Doldrums of Summer

Tom Brezsny
- Tom Brezsny

Doldrums of Summer

 

It’s that time again. The Dog Days of Summer. Or as some call them: the horse latitudes. That’s an old sailing term for the doldrums, a place where the wind dies down and the sails go slack.

And even though I start off each year, knowing we’ll eventually arrive at this point, it’s always a surprise when we actually get here.  As ready as I think I am,  I’m never really ready to ratchet down from the torrid pace of the previous few months.

For the last six years the pattern has been the same. March 1st is the unofficial kick-off for each new yearly round of multiple-offers and rapidly rising prices.  And mid July/August is usually the window when the market begins to downshift into a lower gear.

There can’t be many Agents who haven’t noticed. And talk is beginning to creep over the hill from Silicon Valley, where it’s never supposed to slow down. Most people tuned into an active MLS feed have probably seen the signs:

More listings coming on:  There are almost twice as many places coming on each week now compared to in March.

Lower absorption rate:  Homes aren’t selling as fast as they are coming on. The overall inventory of active listings has risen roughly 15% in the last month.

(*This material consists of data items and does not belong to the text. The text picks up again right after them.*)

Valine, leucine and isoleucine biosynthesis - Paraburkholderia sabiae
KEGG pathway psaa00290
Organism: Paraburkholderia sabiae (Prokaryotes > Bacteria > Betaproteobacteria > Paraburkholderia)
Class: Metabolism > Amino acid metabolism

## Valine/isoleucine biosynthesis, pyruvate => valine / 2-oxobutanoate => isoleucine (module M00019, complete in this genome)
1) Pyruvate => (S)-2-Acetolactate. (S)-2-Acetolactate + CO2 <=> 2 Pyruvate (R00226, EC 2.2.1.6). Catalysed by acetolactate synthase I/II/III large subunit: QEN71_16935, QEN71_24220, QEN71_24490, QEN71_29225, QEN71_31345, ilvB (QEN71_38245), ilvB (QEN71_40210); acetolactate synthase I/III small subunit: ilvN (QEN71_24215).
2) (S)-2-Acetolactate <=> 3-Hydroxy-3-methyl-2-oxobutanoic acid (R05071, EC 1.1.1.86). Catalysed by ketol-acid reductoisomerase: ilvC (QEN71_24210), ilvC (QEN71_35985).
3) 3-Hydroxy-3-methyl-2-oxobutanoic acid <=> (R)-2,3-Dihydroxy-3-methylbutanoate. (R)-2,3-Dihydroxy-3-methylbutanoate + NADP+ <=> 3-Hydroxy-3-methyl-2-oxobutanoic acid + NADPH + H+ (R04440, EC 1.1.1.86). Catalysed by ketol-acid reductoisomerase: ilvC.
* Alternative to steps 2-3: (S)-2-Acetolactate => (R)-2,3-Dihydroxy-3-methylbutanoate. (R)-2,3-Dihydroxy-3-methylbutanoate + NADP+ <=> (S)-2-Acetolactate + NADPH + H+ (R04439, EC 1.1.1.86). Catalysed by ketol-acid reductoisomerase: ilvC.
4) (R)-2,3-Dihydroxy-3-methylbutanoate => 3-Methyl-2-oxobutanoic acid. (R)-2,3-Dihydroxy-3-methylbutanoate <=> 3-Methyl-2-oxobutanoic acid + H2O (R04441, EC 4.2.1.9). Catalysed by dihydroxy-acid dehydratase: ilvD (QEN71_21090), ilvD (QEN71_25180), ilvD (QEN71_35705).
5) 3-Methyl-2-oxobutanoic acid => L-Valine. L-Valine + 2-Oxoglutarate <=> 3-Methyl-2-oxobutanoic acid + L-Glutamate (R01214, EC 2.6.1.42). Catalysed by branched-chain amino acid aminotransferase: QEN71_02410.
6) New starting compound: 2-Oxobutanoate => (S)-2-Aceto-2-hydroxybutanoate. Pyruvate + 2-Oxobutanoate <=> (S)-2-Aceto-2-hydroxybutanoate + CO2 (R08648, EC 2.2.1.6). Catalysed by acetolactate synthase I/II/III large subunit: QEN71_16935, QEN71_24220, QEN71_24490, QEN71_29225, QEN71_31345, ilvB; acetolactate synthase I/III small subunit: ilvN.
7) (S)-2-Aceto-2-hydroxybutanoate <=> (R)-3-Hydroxy-3-methyl-2-oxopentanoate (R05069, EC 1.1.1.86). Catalysed by ketol-acid reductoisomerase: ilvC.
8) (R)-3-Hydroxy-3-methyl-2-oxopentanoate <=> (R)-2,3-Dihydroxy-3-methylpentanoate. (R)-2,3-Dihydroxy-3-methylpentanoate + NADP+ <=> (R)-3-Hydroxy-3-methyl-2-oxopentanoate + NADPH + H+ (R05068, EC 1.1.1.86). Catalysed by ketol-acid reductoisomerase: ilvC.
9) (R)-2,3-Dihydroxy-3-methylpentanoate => (S)-3-Methyl-2-oxopentanoic acid. (R)-2,3-Dihydroxy-3-methylpentanoate <=> (S)-3-Methyl-2-oxopentanoic acid + H2O (R05070, EC 4.2.1.9). Catalysed by dihydroxy-acid dehydratase: ilvD.
10) (S)-3-Methyl-2-oxopentanoic acid => L-Isoleucine. L-Isoleucine + 2-Oxoglutarate <=> (S)-3-Methyl-2-oxopentanoic acid + L-Glutamate (R02199, EC 2.6.1.42). Catalysed by branched-chain amino acid aminotransferase: QEN71_02410.

## Leucine biosynthesis, 2-oxoisovalerate => 2-oxoisocaproate (module M00432, complete in this genome)
1) 3-Methyl-2-oxobutanoic acid + Acetyl-CoA => alpha-Isopropylmalate. alpha-Isopropylmalate + CoA <=> Acetyl-CoA + 3-Methyl-2-oxobutanoic acid + H2O (R01213, EC 2.3.3.13). Catalysed by 2-isopropylmalate synthase: leuA (QEN71_01640), QEN71_24190.
2) alpha-Isopropylmalate <=> (2R,3S)-3-Isopropylmalate. alpha-Isopropylmalate <=> 2-Isopropylmaleate + H2O (R03968, EC 4.2.1.33). Catalysed by 3-isopropylmalate/(R)-2-methylmalate dehydratase large subunit: leuC (QEN71_17605), QEN71_39725; 3-isopropylmalate/(R)-2-methylmalate dehydratase small subunit: leuD (QEN71_17615). Then: (2R,3S)-3-Isopropylmalate <=> 2-Isopropylmaleate + H2O (R04001, EC 4.2.1.33). Catalysed by 3-isopropylmalate/(R)-2-methylmalate dehydratase large subunit: leuC, QEN71_39725; 3-isopropylmalate/(R)-2-methylmalate dehydratase small subunit: leuD.
3) (2R,3S)-3-Isopropylmalate => 4-Methyl-2-oxopentanoate. (2R,3S)-3-Isopropylmalate + NAD+ <=> (2S)-2-Isopropyl-3-oxosuccinate + NADH + H+ (R04426, EC 1.1.1.85). Catalysed by 3-isopropylmalate dehydrogenase: leuB (QEN71_17620), QEN71_41445. Then: 4-Methyl-2-oxopentanoate + CO2 <=> (2S)-2-Isopropyl-3-oxosuccinate (R01652). Non-enzymatic.

## Isoleucine biosynthesis, pyruvate => 2-oxobutanoate (module M00535, partly present)
1) Pyruvate => (R)-2-Methylmalate. Reaction R07399. No gene of this genome is placed on this step.
2) (R)-2-Methylmalate => 2-Methylmaleate. (R)-2-Methylmalate <=> 2-Methylmaleate + H2O (R03896, EC 4.2.1.35). Catalysed by 3-isopropylmalate/(R)-2-methylmalate dehydratase large subunit: leuC, QEN71_39725; 3-isopropylmalate/(R)-2-methylmalate dehydratase small subunit: leuD.
3) 2-Methylmaleate => D-erythro-3-Methylmalate. 2-Methylmaleate + H2O <=> D-erythro-3-Methylmalate (R03898, EC 4.2.1.35). Catalysed by 3-isopropylmalate/(R)-2-methylmalate dehydratase large subunit: leuC, QEN71_39725; 3-isopropylmalate/(R)-2-methylmalate dehydratase small subunit: leuD.
4) D-erythro-3-Methylmalate => 2-Oxobutanoate. 2-Oxobutanoate + CO2 + NADH + H+ <=> D-erythro-3-Methylmalate + NAD+ (R00994, EC 1.1.1.85). Catalysed by 3-isopropylmalate dehydrogenase: leuB, QEN71_41445.

## Further reactions
* L-Threonine => 2-Oxobutanoate. L-Threonine <=> 2-Oxobutanoate + Ammonia (R00996, EC 4.3.1.19). Catalysed by threonine dehydratase: ilvA (QEN71_01985), eutB (QEN71_14710), QEN71_22070; L-serine/L-threonine ammonia-lyase: QEN71_09705.
* 3-Methyl-2-oxobutanoic acid <=> L-Valine. L-Valine + Pyruvate <=> 3-Methyl-2-oxobutanoic acid + L-Alanine (R01215, EC 2.6.1.66). Catalysed by alanine-synthesizing transaminase: QEN71_22405.
* 3-Methyl-2-oxobutanoic acid => L-Valine. L-Valine + H2O + NAD+ <=> 3-Methyl-2-oxobutanoic acid + Ammonia + NADH + H+ (R01434, EC 1.4.1.9). Catalysed by leucine dehydrogenase: QEN71_15260.
* (S)-3-Methyl-2-oxopentanoic acid => L-Isoleucine. L-Isoleucine + NAD+ + H2O <=> (S)-3-Methyl-2-oxopentanoic acid + Ammonia + NADH + H+ (R02196, EC 1.4.1.9). Catalysed by leucine dehydrogenase: QEN71_15260.
* L-Leucine <=> 4-Methyl-2-oxopentanoate. L-Leucine + H2O + NAD+ <=> 4-Methyl-2-oxopentanoate + Ammonia + NADH + H+ (R01088, EC 1.4.1.9). Catalysed by leucine dehydrogenase: QEN71_15260.
* L-Leucine <=> 4-Methyl-2-oxopentanoate. L-Leucine + 2-Oxoglutarate <=> 4-Methyl-2-oxopentanoate + L-Glutamate (R01090, EC 2.6.1.42). Catalysed by branched-chain amino acid aminotransferase: QEN71_02410.

## Compounds on the map
Pyruvate; Acetyl-CoA; 2-Oxobutanoate; L-Leucine; 3-Methyl-2-oxobutanoic acid; L-Valine; L-Threonine; 4-Methyl-2-oxopentanoate; L-Isoleucine; (S)-3-Methyl-2-oxopentanoic acid; 2-Methylmaleate; alpha-Isopropylmalate; (R)-2-Methylmalate; 2-Isopropylmaleate; 3-Hydroxy-3-methyl-2-oxobutanoic acid; (2S)-2-Isopropyl-3-oxosuccinate; (R)-2,3-Dihydroxy-3-methylbutanoate; (2R,3S)-3-Isopropylmalate; (S)-2-Aceto-2-hydroxybutanoate; (R)-2,3-Dihydroxy-3-methylpentanoate; (S)-2-Acetolactate; D-erythro-3-Methylmalate; (R)-3-Hydroxy-3-methyl-2-oxopentanoate

## Modules complete in this genome
* Valine/isoleucine biosynthesis, pyruvate => valine / 2-oxobutanoate => isoleucine (M00019)
* Isoleucine biosynthesis, threonine => 2-oxobutanoate => isoleucine (M00570)
* Leucine biosynthesis, 2-oxoisovalerate => 2-oxoisocaproate (M00432)

## Related pathways
* Glycine, serine and threonine metabolism; Valine, leucine and isoleucine degradation; Pyruvate metabolism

Higher priced listings: As summer progresses, more homes are coming on at higher prices. Far fewer are coming on in the lower echelons.

Fewer lookers, lower turnouts: Those Saturday and Sunday open houses just aren’t as swamped as they were a few months back

More days on market: Cumulative stats for days on market won’t be out for a few months but on average, homes are taking longer to sell.

More price reductions: When days on market increase, the number of price reductions also increases.

Market stratification: Properties priced below the median are still getting pushed up in price while more properties in the higher ranges aren’t. The low end is still killing it.  The higher end… not so much.

So what does it all mean? Time for Sellers to panic? Nah. What is it about human nature that wants us to think that as soon as something stops going up, it automatically starts to drop like a stone? Must be a brain chemistry thing.

The truth is that markets level out all the time. They don’t appreciate at a constant clip. They go up in fits and starts. If the normal market pattern holds – the Dog Days are simply the interim period the market needs to consolidate its gains for this year and reset for the next year when March Madness rolls around again.